• [REQUIRED ACTION]
The lines wanted run from the first one below through the one with "- ATP + 2-deoxy-D-ribose". Return them exactly.

Saved entries:

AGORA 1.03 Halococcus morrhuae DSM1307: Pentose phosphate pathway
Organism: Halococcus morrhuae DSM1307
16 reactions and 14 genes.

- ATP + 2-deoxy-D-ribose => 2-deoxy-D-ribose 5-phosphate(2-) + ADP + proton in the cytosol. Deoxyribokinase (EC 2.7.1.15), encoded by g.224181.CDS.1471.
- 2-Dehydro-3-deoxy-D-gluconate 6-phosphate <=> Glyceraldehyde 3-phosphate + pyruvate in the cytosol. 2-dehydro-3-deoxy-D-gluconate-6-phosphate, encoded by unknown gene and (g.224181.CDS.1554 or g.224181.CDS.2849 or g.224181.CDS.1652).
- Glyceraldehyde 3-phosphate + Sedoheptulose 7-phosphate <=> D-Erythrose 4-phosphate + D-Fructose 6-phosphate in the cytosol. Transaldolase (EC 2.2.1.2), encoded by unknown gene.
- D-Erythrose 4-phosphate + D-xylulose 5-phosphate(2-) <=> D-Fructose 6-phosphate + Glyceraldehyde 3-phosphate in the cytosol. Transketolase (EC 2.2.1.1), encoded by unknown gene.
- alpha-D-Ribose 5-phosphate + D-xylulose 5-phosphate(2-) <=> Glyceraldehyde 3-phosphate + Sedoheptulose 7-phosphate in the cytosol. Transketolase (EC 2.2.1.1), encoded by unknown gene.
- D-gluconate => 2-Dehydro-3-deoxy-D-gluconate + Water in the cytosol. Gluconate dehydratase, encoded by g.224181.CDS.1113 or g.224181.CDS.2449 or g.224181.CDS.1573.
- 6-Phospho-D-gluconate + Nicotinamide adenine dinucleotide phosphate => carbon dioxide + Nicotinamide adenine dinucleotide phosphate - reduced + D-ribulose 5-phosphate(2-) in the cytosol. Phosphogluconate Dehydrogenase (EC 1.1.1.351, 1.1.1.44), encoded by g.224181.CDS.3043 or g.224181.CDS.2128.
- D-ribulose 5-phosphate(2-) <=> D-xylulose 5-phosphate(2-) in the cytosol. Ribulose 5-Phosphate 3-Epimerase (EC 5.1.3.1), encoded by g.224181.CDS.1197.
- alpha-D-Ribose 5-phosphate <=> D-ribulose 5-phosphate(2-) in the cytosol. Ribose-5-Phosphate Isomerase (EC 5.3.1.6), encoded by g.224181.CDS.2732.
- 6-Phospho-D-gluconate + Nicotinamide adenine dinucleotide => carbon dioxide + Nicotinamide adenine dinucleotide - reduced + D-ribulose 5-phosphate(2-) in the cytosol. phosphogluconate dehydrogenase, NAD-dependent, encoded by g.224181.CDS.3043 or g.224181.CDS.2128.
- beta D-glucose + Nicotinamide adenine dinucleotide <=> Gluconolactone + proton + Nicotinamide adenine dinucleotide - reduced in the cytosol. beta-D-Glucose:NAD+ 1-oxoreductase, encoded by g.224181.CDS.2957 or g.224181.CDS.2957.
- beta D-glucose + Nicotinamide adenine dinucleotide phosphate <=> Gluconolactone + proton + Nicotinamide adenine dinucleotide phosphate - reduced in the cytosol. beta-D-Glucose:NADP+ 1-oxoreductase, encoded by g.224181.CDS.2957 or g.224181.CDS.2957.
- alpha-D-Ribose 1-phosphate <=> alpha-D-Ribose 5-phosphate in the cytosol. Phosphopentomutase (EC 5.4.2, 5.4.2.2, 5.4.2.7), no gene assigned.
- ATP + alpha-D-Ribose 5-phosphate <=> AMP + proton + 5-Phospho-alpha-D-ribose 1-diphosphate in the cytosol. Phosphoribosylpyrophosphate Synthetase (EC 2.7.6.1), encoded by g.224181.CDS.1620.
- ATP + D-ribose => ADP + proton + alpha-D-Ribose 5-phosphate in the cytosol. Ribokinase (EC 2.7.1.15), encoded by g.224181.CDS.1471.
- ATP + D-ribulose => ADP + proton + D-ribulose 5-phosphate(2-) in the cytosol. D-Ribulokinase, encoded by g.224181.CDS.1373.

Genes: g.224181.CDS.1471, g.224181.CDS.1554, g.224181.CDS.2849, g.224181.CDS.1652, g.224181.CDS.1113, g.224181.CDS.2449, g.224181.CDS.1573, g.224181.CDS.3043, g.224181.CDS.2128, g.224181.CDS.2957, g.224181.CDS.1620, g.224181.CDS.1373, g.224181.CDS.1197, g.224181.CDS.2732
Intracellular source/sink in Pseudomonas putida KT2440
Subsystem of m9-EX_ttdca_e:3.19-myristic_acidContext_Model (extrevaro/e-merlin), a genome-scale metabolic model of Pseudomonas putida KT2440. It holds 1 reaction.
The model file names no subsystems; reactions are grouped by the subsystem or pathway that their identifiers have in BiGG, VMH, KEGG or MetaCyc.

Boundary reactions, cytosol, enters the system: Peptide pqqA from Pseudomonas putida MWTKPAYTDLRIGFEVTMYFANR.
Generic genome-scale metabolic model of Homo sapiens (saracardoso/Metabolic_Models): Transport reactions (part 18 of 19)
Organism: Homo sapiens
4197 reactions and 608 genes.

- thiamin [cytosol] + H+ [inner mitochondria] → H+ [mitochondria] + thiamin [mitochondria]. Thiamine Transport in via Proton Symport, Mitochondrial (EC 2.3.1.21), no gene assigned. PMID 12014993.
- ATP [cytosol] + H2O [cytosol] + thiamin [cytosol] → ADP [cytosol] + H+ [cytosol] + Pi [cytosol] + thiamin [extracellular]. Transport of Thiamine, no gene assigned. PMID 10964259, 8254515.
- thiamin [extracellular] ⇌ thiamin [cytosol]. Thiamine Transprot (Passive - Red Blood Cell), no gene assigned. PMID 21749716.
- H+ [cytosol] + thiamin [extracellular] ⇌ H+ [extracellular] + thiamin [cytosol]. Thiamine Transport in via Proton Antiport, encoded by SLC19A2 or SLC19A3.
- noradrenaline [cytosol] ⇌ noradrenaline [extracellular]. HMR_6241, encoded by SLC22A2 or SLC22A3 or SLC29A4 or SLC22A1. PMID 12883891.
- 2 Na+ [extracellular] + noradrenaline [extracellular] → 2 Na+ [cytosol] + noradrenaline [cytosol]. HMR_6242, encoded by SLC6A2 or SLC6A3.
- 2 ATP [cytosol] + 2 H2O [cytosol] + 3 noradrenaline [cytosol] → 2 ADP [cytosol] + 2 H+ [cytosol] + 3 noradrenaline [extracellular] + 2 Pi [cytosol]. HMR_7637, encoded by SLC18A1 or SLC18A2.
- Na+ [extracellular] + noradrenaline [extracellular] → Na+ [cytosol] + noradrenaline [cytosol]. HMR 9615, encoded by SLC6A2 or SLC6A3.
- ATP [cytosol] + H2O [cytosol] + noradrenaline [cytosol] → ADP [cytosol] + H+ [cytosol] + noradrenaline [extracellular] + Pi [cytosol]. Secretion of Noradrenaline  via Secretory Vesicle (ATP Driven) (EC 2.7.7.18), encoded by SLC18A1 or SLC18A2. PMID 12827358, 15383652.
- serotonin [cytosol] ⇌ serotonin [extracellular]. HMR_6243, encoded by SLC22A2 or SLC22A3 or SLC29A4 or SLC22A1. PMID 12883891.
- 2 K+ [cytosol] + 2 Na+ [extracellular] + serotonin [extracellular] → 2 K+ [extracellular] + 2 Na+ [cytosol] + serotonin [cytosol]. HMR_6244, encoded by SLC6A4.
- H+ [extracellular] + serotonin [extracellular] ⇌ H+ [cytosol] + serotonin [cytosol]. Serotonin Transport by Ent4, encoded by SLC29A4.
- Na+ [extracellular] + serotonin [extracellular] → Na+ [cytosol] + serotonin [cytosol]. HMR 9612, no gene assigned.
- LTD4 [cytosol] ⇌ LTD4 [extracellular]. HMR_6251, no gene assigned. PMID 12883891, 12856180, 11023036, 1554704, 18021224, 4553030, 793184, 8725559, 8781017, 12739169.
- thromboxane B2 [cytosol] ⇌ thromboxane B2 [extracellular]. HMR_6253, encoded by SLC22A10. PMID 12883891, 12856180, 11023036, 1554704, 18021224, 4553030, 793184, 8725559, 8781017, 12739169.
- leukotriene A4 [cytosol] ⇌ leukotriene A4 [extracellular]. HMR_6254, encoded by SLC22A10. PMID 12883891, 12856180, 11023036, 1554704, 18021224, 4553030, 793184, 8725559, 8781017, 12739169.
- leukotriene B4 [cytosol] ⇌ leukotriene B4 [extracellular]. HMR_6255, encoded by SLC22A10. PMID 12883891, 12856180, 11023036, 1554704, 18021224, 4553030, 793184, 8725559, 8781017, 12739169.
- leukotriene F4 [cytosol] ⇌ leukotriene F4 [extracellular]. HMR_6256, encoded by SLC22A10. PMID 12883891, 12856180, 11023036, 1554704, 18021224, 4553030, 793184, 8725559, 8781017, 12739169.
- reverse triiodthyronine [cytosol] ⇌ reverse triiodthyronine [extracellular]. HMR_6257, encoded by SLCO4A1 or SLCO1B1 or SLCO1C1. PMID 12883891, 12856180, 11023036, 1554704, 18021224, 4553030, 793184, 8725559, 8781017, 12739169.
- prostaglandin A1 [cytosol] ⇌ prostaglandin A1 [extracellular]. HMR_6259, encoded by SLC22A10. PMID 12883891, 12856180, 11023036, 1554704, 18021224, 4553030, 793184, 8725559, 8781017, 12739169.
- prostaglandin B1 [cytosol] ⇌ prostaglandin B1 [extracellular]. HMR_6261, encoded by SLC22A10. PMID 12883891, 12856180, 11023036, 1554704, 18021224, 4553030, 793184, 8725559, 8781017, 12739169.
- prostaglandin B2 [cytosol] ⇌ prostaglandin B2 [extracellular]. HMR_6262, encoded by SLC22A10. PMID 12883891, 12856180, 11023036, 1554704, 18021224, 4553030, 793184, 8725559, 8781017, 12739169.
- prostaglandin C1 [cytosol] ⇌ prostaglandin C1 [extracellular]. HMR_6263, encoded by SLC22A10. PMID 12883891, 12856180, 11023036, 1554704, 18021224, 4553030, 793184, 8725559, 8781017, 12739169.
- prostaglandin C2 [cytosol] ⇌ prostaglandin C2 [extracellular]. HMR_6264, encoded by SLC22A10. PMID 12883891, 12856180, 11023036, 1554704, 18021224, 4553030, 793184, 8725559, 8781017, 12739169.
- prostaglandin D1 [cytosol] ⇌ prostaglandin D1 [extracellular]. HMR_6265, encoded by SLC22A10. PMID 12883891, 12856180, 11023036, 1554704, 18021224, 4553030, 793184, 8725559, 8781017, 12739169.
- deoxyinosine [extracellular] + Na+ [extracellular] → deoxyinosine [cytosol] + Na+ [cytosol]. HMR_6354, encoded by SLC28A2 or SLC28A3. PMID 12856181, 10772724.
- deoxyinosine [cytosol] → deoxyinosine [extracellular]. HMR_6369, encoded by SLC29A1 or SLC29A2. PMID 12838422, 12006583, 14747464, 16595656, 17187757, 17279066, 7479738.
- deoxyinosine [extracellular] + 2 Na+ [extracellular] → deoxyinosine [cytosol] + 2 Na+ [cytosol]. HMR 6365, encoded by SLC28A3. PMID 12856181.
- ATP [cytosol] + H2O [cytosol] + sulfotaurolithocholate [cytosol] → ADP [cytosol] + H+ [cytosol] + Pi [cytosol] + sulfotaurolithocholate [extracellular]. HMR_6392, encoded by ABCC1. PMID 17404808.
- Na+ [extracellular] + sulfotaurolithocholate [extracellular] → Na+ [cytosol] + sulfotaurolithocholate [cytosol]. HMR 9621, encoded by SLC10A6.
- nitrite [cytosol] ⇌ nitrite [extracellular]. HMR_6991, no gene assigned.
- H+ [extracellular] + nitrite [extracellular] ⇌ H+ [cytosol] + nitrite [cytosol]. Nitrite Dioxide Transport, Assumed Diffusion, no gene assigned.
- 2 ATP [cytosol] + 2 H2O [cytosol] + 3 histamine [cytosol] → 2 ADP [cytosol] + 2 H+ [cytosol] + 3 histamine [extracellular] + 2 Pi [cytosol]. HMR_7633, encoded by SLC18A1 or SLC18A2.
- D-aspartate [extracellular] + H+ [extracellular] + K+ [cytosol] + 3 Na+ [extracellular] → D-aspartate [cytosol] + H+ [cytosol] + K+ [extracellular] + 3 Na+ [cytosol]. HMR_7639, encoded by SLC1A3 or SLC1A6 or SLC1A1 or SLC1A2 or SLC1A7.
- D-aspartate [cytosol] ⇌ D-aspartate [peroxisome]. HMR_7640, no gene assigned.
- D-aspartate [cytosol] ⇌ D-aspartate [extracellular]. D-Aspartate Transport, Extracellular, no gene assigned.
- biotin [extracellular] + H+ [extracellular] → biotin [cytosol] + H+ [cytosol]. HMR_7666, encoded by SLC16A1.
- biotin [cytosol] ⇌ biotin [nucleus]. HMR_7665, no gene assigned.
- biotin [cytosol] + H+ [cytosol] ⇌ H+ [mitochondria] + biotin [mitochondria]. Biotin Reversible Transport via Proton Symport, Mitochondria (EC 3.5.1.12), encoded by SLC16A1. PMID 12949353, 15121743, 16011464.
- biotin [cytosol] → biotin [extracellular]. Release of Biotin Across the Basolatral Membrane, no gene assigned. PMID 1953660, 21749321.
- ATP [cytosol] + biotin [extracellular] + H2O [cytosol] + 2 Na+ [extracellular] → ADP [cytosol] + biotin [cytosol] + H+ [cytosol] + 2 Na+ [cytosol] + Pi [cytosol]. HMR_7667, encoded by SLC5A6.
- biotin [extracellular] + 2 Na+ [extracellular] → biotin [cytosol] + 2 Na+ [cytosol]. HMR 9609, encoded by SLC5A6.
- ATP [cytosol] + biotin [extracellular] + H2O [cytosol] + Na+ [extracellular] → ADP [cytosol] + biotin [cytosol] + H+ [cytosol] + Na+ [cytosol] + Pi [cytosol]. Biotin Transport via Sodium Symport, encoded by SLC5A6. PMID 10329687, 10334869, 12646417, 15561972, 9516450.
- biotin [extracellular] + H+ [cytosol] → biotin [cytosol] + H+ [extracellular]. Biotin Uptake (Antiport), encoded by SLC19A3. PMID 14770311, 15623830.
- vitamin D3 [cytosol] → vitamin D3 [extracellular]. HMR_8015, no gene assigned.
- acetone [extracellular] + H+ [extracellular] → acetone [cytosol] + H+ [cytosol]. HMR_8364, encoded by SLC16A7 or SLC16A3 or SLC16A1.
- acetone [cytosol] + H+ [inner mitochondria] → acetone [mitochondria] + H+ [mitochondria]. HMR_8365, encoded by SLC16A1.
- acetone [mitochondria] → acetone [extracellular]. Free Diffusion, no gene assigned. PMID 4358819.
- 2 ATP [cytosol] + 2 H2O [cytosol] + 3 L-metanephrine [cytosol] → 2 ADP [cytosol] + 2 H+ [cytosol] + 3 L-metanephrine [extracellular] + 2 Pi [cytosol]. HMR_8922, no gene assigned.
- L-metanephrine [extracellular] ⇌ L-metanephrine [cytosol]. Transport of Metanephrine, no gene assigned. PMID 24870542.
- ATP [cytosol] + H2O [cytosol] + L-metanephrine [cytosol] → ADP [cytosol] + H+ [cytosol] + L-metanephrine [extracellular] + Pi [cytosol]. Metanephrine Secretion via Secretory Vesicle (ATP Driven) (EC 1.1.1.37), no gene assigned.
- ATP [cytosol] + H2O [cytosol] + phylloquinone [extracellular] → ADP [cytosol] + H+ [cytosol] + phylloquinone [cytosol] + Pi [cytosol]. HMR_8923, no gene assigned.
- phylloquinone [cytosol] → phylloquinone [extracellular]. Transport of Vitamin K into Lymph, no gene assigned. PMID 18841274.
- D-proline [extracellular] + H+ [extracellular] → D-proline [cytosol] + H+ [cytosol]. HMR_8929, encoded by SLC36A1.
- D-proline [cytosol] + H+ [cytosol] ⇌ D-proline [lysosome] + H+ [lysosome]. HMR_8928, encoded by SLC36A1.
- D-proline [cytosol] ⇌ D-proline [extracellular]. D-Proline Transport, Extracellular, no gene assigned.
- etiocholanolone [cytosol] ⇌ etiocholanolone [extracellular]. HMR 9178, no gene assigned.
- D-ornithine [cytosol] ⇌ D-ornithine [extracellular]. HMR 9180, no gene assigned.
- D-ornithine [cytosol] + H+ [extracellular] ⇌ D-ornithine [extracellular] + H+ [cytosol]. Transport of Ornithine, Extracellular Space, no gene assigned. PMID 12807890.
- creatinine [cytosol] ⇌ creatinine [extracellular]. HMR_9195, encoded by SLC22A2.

• [SOLVED PROBLEM]
AGORA 1.03 Halococcus morrhuae DSM1307: Pentose phosphate pathway
Organism: Halococcus morrhuae DSM1307
16 reactions and 14 genes.

- ATP + 2-deoxy-D-ribose => 2-deoxy-D-ribose 5-phosphate(2-) + ADP + proton in the cytosol. Deoxyribokinase (EC 2.7.1.15), encoded by g.224181.CDS.1471.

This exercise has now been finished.